• [Directions for this task]: From the line below that contains "- PA2735 (restriction-modification" to the line that contains "GO term: N-methyltransferase activity", repeat every line exactly, both ends included, and nothing else.

----------------------------------------

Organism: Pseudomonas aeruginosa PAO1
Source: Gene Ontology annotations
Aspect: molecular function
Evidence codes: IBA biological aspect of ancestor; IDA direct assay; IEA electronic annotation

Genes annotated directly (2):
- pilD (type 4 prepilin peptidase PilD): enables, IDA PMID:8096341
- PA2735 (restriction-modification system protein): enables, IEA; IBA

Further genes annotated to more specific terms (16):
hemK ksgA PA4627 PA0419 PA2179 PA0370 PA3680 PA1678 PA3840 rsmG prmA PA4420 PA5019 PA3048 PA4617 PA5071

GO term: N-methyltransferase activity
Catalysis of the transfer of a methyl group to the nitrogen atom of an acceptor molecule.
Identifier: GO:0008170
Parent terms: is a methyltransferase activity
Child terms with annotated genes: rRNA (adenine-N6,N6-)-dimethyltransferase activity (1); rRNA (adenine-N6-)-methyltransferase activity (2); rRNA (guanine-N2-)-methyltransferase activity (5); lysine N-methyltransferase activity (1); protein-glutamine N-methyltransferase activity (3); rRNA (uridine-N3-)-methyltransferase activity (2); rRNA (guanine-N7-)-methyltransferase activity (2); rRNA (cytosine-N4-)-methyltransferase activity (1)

----------------------------------------

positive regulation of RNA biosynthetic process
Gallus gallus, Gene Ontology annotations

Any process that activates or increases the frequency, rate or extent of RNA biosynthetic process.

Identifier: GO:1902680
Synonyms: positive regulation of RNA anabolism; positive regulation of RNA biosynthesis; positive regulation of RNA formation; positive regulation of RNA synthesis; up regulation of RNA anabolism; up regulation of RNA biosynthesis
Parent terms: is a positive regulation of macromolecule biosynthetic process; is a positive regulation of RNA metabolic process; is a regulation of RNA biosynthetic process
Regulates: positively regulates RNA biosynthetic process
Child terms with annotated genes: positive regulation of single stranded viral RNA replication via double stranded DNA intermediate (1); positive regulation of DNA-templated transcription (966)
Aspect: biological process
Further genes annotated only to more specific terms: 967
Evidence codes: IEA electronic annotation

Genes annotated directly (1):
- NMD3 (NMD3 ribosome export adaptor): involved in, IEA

----------------------------------------

• [Exercise result]:
- PA2735 (restriction-modification system protein): enables, IEA; IBA

Further genes annotated to more specific terms (16):
hemK ksgA PA4627 PA0419 PA2179 PA0370 PA3680 PA1678 PA3840 rsmG prmA PA4420 PA5019 PA3048 PA4617 PA5071

GO term: N-methyltransferase activity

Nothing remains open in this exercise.